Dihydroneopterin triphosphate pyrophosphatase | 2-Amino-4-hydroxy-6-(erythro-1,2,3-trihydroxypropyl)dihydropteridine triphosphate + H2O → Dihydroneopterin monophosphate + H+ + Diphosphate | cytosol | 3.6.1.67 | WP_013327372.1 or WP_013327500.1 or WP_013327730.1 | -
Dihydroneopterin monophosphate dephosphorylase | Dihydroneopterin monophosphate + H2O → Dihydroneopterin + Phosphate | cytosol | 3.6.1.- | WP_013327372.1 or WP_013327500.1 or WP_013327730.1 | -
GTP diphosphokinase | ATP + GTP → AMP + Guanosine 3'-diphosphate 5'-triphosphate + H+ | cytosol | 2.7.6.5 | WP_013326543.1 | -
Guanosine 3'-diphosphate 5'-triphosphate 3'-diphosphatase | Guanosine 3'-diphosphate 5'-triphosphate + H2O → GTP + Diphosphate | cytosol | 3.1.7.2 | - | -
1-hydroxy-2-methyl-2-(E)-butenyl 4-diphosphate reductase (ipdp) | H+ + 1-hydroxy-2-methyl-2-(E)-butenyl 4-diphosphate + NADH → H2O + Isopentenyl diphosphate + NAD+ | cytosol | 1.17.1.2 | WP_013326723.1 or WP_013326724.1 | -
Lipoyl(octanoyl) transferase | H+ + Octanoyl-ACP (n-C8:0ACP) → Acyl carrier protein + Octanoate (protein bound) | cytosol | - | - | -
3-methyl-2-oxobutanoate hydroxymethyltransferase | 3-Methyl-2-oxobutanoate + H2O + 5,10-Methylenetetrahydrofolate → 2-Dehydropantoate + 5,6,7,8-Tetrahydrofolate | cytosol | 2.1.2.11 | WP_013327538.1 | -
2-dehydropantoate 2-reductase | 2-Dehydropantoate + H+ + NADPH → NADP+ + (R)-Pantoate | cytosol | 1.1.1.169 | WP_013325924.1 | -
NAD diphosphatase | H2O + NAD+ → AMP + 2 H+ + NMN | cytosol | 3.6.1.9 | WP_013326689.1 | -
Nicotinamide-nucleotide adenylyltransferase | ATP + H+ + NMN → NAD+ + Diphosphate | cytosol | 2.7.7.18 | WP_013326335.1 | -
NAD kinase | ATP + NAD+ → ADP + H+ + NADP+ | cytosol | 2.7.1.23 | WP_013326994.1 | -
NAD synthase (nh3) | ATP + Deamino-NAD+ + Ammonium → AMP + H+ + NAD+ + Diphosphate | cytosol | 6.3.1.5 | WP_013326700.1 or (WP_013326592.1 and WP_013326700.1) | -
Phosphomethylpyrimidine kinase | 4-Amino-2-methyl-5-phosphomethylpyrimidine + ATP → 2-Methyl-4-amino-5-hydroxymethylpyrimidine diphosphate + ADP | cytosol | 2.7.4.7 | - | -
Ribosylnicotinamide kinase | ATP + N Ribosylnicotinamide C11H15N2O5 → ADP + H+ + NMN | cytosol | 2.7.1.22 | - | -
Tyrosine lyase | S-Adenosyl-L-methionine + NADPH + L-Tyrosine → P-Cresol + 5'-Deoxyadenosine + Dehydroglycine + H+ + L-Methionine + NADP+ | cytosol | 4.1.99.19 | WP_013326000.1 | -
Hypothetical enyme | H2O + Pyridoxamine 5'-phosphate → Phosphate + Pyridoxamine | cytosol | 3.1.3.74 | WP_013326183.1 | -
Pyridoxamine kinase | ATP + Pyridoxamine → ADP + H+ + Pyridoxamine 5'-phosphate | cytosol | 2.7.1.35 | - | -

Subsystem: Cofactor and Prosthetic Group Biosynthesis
==
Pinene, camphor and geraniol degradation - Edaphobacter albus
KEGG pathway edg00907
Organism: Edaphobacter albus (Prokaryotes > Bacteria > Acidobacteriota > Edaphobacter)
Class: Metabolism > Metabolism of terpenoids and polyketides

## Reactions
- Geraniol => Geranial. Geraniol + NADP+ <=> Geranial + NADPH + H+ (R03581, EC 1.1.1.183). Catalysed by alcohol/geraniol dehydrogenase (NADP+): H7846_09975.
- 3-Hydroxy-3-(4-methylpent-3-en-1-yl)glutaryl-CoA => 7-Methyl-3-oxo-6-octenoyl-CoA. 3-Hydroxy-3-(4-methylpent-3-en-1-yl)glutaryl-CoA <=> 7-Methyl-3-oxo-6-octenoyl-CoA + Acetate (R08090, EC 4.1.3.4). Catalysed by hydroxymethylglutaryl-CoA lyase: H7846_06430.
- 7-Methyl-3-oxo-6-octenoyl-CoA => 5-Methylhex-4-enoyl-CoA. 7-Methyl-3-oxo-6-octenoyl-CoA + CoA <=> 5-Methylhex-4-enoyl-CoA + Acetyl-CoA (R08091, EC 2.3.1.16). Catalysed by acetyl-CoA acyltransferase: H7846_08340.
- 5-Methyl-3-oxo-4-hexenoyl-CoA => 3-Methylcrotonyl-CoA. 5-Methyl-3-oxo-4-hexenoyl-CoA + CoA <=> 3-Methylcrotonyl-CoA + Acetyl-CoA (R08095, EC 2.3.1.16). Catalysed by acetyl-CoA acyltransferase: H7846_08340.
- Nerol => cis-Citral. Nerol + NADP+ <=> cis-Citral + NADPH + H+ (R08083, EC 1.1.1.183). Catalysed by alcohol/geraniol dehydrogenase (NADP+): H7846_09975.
--
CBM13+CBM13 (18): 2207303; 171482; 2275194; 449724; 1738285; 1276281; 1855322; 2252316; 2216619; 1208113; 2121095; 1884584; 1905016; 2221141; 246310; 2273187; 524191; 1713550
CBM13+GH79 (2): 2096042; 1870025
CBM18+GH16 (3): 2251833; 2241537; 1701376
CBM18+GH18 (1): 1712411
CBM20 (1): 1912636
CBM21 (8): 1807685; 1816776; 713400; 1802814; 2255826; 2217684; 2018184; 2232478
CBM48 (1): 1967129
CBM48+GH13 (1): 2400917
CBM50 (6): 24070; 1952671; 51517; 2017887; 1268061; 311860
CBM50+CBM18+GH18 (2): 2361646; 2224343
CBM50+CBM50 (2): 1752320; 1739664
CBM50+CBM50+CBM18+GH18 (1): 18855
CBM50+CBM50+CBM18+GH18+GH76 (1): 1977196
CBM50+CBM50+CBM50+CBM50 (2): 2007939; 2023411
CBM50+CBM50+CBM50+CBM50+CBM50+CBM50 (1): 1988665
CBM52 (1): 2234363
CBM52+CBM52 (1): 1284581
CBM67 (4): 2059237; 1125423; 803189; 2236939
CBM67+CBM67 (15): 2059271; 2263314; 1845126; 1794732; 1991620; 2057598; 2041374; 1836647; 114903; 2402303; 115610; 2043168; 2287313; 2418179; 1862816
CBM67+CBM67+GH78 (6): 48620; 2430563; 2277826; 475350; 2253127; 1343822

## What is needed
Copy out, exactly and alone, the lines of the entries above between the ones holding "CBM48 (1): 1967129" and "CBM67+CBM67+GH78 (6): 48620;", inclusive.

## Problem solution
CBM48 (1): 1967129
CBM48+GH13 (1): 2400917
CBM50 (6): 24070; 1952671; 51517; 2017887; 1268061; 311860
CBM50+CBM18+GH18 (2): 2361646; 2224343
CBM50+CBM50 (2): 1752320; 1739664
CBM50+CBM50+CBM18+GH18 (1): 18855
CBM50+CBM50+CBM18+GH18+GH76 (1): 1977196
CBM50+CBM50+CBM50+CBM50 (2): 2007939; 2023411
CBM50+CBM50+CBM50+CBM50+CBM50+CBM50 (1): 1988665
CBM52 (1): 2234363
CBM52+CBM52 (1): 1284581
CBM67 (4): 2059237; 1125423; 803189; 2236939
CBM67+CBM67 (15): 2059271; 2263314; 1845126; 1794732; 1991620; 2057598; 2041374; 1836647; 114903; 2402303; 115610; 2043168; 2287313; 2418179; 1862816
CBM67+CBM67+GH78 (6): 48620; 2430563; 2277826; 475350; 2253127; 1343822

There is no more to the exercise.